Your assignment: Reproduce the entries that follow verbatim, down to the final line.
(Source data Opens)
Glycosylphosphatidylinositol-anchor biosynthesis in Drepanopeziza brunnea f. sp. 'multigermtubi' MB_m1

Class: Glycolipid biosynthesis. Proteins placed by automatic annotation (unreviewed entries).

Other members. Genes: MBM_09199 (K1W6M4), MBM_07707 (K1W9U8), MBM_09230 (K1WIN6), MBM_01187 (K1WSA4), MBM_04498 (K1WV34), MBM_08276 (K1WY48), MBM_03823 (K1WYF0), MBM_06979 (K1X1T1), MBM_02758 (K1X2S1), MBM_01729 (K1X430), MBM_00475 (K1X8H6), MBM_02900 (K1XD14), MBM_03220 (K1XDN5), MBM_09253 (K1XJV9), MBM_04088 (K1XY47), MBM_01856 (K1Y3Z5)
Glycosylphosphatidylinositol-anchor biosynthesis in Gonapodya prolifera JEL478

Class: Glycolipid biosynthesis. Proteins placed by automatic annotation (unreviewed entries).

Other members. Genes: M427DRAFT_115489 (A0A139A2H8), M427DRAFT_72634 (A0A139A4K8), M427DRAFT_110624 (A0A139AK83), M427DRAFT_68462 (A0A139AKM8), M427DRAFT_403651 (A0A139ATW3), M427DRAFT_93378 (A0A139AY23), M427DRAFT_130605 (A0A139AYT5), M427DRAFT_92786 (A0A139B0I0)
Glycosylphosphatidylinositol-anchor biosynthesis in Histoplasma capsulatum G186AR

Class: Glycolipid biosynthesis. Proteins placed by automatic annotation (unreviewed entries).

Other members. Genes: HCBG_01230 (C0NEB4), HCBG_01371 (C0NEQ5), HCBG_01479 (C0NF13), HCBG_01646 (C0NFI1), HCBG_02793 (C0NHH1), HCBG_03438 (C0NJV8), HCBG_03800 (C0NKX0), HCBG_04372 (C0NLJ2), HCBG_04476 (C0NLU6), HCBG_05482 (C0NR52), HCBG_07049 (C0NUL8), HCBG_07170 (C0NVJ0), HCBG_07324 (C0NVZ4), HCBG_08169 (C0NXH7), HCBG_08200 (C0NXK8), HCBG_08892 (C0P050)
L-glutamate biosynthesis via GLT pathway in Plasmodium vivax Sal-1

Class: Amino-acid biosynthesis. Proteins placed by automatic annotation (unreviewed entries).

Sub-pathway: L-glutamate from 2-oxoglutarate and L-glutamine (NAD(+) route)
Step 1 of 1: glutamate synthase (NADH) (EC 1.4.1.14). Genes: PVX_084770 (A5K0P7)
  2 L-glutamate + NAD(+) = L-glutamine + 2-oxoglutarate + NADH + H(+) [RHEA:13753]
(Source data Closes)
Expected answer:
Glycosylphosphatidylinositol-anchor biosynthesis in Drepanopeziza brunnea f. sp. 'multigermtubi' MB_m1

Class: Glycolipid biosynthesis. Proteins placed by automatic annotation (unreviewed entries).

Other members. Genes: MBM_09199 (K1W6M4), MBM_07707 (K1W9U8), MBM_09230 (K1WIN6), MBM_01187 (K1WSA4), MBM_04498 (K1WV34), MBM_08276 (K1WY48), MBM_03823 (K1WYF0), MBM_06979 (K1X1T1), MBM_02758 (K1X2S1), MBM_01729 (K1X430), MBM_00475 (K1X8H6), MBM_02900 (K1XD14), MBM_03220 (K1XDN5), MBM_09253 (K1XJV9), MBM_04088 (K1XY47), MBM_01856 (K1Y3Z5)
Glycosylphosphatidylinositol-anchor biosynthesis in Gonapodya prolifera JEL478

Class: Glycolipid biosynthesis. Proteins placed by automatic annotation (unreviewed entries).

Other members. Genes: M427DRAFT_115489 (A0A139A2H8), M427DRAFT_72634 (A0A139A4K8), M427DRAFT_110624 (A0A139AK83), M427DRAFT_68462 (A0A139AKM8), M427DRAFT_403651 (A0A139ATW3), M427DRAFT_93378 (A0A139AY23), M427DRAFT_130605 (A0A139AYT5), M427DRAFT_92786 (A0A139B0I0)
Glycosylphosphatidylinositol-anchor biosynthesis in Histoplasma capsulatum G186AR

Class: Glycolipid biosynthesis. Proteins placed by automatic annotation (unreviewed entries).

Other members. Genes: HCBG_01230 (C0NEB4), HCBG_01371 (C0NEQ5), HCBG_01479 (C0NF13), HCBG_01646 (C0NFI1), HCBG_02793 (C0NHH1), HCBG_03438 (C0NJV8), HCBG_03800 (C0NKX0), HCBG_04372 (C0NLJ2), HCBG_04476 (C0NLU6), HCBG_05482 (C0NR52), HCBG_07049 (C0NUL8), HCBG_07170 (C0NVJ0), HCBG_07324 (C0NVZ4), HCBG_08169 (C0NXH7), HCBG_08200 (C0NXK8), HCBG_08892 (C0P050)
L-glutamate biosynthesis via GLT pathway in Plasmodium vivax Sal-1

Class: Amino-acid biosynthesis. Proteins placed by automatic annotation (unreviewed entries).

Sub-pathway: L-glutamate from 2-oxoglutarate and L-glutamine (NAD(+) route)
Step 1 of 1: glutamate synthase (NADH) (EC 1.4.1.14). Genes: PVX_084770 (A5K0P7)
  2 L-glutamate + NAD(+) = L-glutamine + 2-oxoglutarate + NADH + H(+) [RHEA:13753]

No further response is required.